Celle que votre rédactrice se plait à appeler la perle noire locale, Laura Krieg, a offert tout juste avant le dessert de la soirée, une de ses compositions efficaces et dénuées d’artifices, qu’elle qualifie de « pop-synth-punk-brutaliste”. Laura surf sur le darkwave et on aime surfer avec elle.

Finalement, Calamine est apparue fièrement représenter à elle-seule la scène rap/hip hop québécoise. Repartie hier avec le Lucien de l’album/EP rap/hip hop, elle a roulé sa bosse en masse la rappeuse féministe et anticapitaliste d’Hochelag’ dans la dernière année. C’est donc bien confiante de son talent qu’elle est venue clore cette soirée de performances toutes les plus intéressantes les unes que les autres, chacune à leur manière.

L’ironique coup de gueule

Avec raison, lorsque le grand manitou du GAMIQ, Patrice Caron, est monté sur scène présenter les finalistes de la catégorie Médias indépendants de l’année, il s’en est pris aux géants numériques de ce monde et à un peu tout le monde qui ne supporte pas les scènes indépendantes.

Or, j’ai rarement vu un public aussi peu respectueux de ce qui se passe sur scène. C’est vrai que le GAMIQ est l’occasion de revoir des connaissances et de rattraper le temps perdu par de la jasette. Ça a laissé tout de même un goût amer.

Comment appeler au respect de la scène indépendante, alors que celle-ci se manque ainsi de respect?

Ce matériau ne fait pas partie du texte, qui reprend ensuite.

397. PI phospholipase B (1-16:1, 2-16:1), cell envelope (r_3071), EC 3.1.1.5
   1-phosphatidyl-1D-myo-inositol (1-16:1, 2-16:1) + H2O -> H+ + palmitoleate + 1-acylglycerophosphoinositol (16:1)  (cell envelope)
   Genes: PLB3 [YOL011W]
   Evidence: PMID 22345606

398. LPI phospholipase B (16:1), cell envelope (r_3079), EC 3.1.1.5
   H2O + 1-acylglycerophosphoinositol (16:1) -> 2 H+ + palmitoleate + 1-(sn-glycero-3-phospho)-1D-myo-inositol  (cell envelope)
   Genes: PLB3 [YOL011W]
   Evidence: PMID 22345606
   Note: model.S(600,1753) curated (PR #222)

399. PI phospholipase B (1-18:0, 2-16:1), cell envelope (r_3072), EC 3.1.1.5
   1-phosphatidyl-1D-myo-inositol (1-18:0, 2-16:1) + H2O -> H+ + palmitoleate + 1-acylglycerophosphoinositol (18:0)  (cell envelope)
   Genes: PLB3 [YOL011W]
   Evidence: PMID 22345606

400. LPI phospholipase B (18:0), cell envelope (r_3080), EC 3.1.1.5
   H2O + 1-acylglycerophosphoinositol (18:0) -> 2 H+ + stearate + 1-(sn-glycero-3-phospho)-1D-myo-inositol  (cell envelope)
   Genes: PLB3 [YOL011W]
   Evidence: PMID 22345606
   Note: model.S(600,1754) curated (PR #222)

401. PI phospholipase B (1-18:1, 2-16:1), cell envelope (r_3073), EC 3.1.1.5
   1-phosphatidyl-1D-myo-inositol (1-18:1, 2-16:1) + H2O -> H+ + palmitoleate + 1-acylglycerophosphoinositol (18:1)  (cell envelope)
   Genes: PLB3 [YOL011W]
   Evidence: PMID 22345606

402. LPI phospholipase B (18:1), cell envelope (r_3081), EC 3.1.1.5
   H2O + 1-acylglycerophosphoinositol (18:1) -> 2 H+ + oleate + 1-(sn-glycero-3-phospho)-1D-myo-inositol  (cell envelope)
   Genes: PLB3 [YOL011W]
   Evidence: PMID 22345606
   Note: model.S(600,1755) curated (PR #222)

403. PI phospholipase B (1-16:0, 2-18:1), cell envelope (r_3074), EC 3.1.1.5
   1-phosphatidyl-1D-myo-inositol (1-16:0, 2-18:1) + H2O -> H+ + oleate + 1-acylglycerophosphoinositol (16:0)  (cell envelope)
   Genes: PLB3 [YOL011W]
   Evidence: PMID 22345606

404. PI phospholipase B (1-16:1, 2-18:1), cell envelope (r_3075), EC 3.1.1.5
   1-phosphatidyl-1D-myo-inositol (1-16:1, 2-18:1) + H2O -> H+ + oleate + 1-acylglycerophosphoinositol (16:1)  (cell envelope)
   Genes: PLB3 [YOL011W]
   Evidence: PMID 22345606

405. PI phospholipase B (1-18:0, 2-18:1), cell envelope (r_3076), EC 3.1.1.5
   1-phosphatidyl-1D-myo-inositol (1-18:0, 2-18:1) + H2O -> H+ + oleate + 1-acylglycerophosphoinositol (18:0)  (cell envelope)
   Genes: PLB3 [YOL011W]
   Evidence: PMID 22345606

406. PI phospholipase B (1-18:1, 2-18:1), cell envelope (r_3077), EC 3.1.1.5
   1-phosphatidyl-1D-myo-inositol (1-18:1, 2-18:1) + H2O -> H+ + oleate + 1-acylglycerophosphoinositol (18:1)  (cell envelope)
   Genes: PLB3 [YOL011W]
   Evidence: PMID 22345606

407. PC phospholipase D (1-16:0, 2-16:1), cell envelope (r_3104), EC 3.1.4.4
   H+ + phosphatidylcholine (1-16:0, 2-16:1) + H2O -> choline + phosphatidate (1-16:0, 2-16:1)  (cell envelope)
   Genes: SPO14 [YKR031C]
   Evidence: PMID 22345606
   Note: model.S(600,1778) curated (PR #222)

408. PC phospholipase D (1-16:1, 2-16:1), cell envelope (r_3105), EC 3.1.4.4
   H+ + H2O + phosphatidylcholine (1-16:1, 2-16:1) -> choline + phosphatidate (1-16:1, 2-16:1)  (cell envelope)
   Genes: SPO14 [YKR031C]
   Evidence: PMID 22345606
   Note: model.S(600,1779) curated (PR #222)

409. PC phospholipase D (1-18:0, 2-16:1), cell envelope (r_3106), EC 3.1.4.4
   H+ + H2O + phosphatidylcholine (1-18:0, 2-16:1) -> choline + phosphatidate (1-18:0, 2-16:1)  (cell envelope)
   Genes: SPO14 [YKR031C]
   Evidence: PMID 22345606
   Note: model.S(600,1780) curated (PR #222)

Quoiqu’il en soit, vu la réputation bruyante, et semble-t-il incontournable, de ce gala, on a cette suggestion pour l’année prochaine.  Programmez en début de soirée les prestations les plus bruyantes et abrasives et gardez celles plus douces et délicates pour la fin de soirée, alors que les bavards et fêtards ont déjà quitté. Le public de fin de soirée était beaucoup plus attentif. À suivre.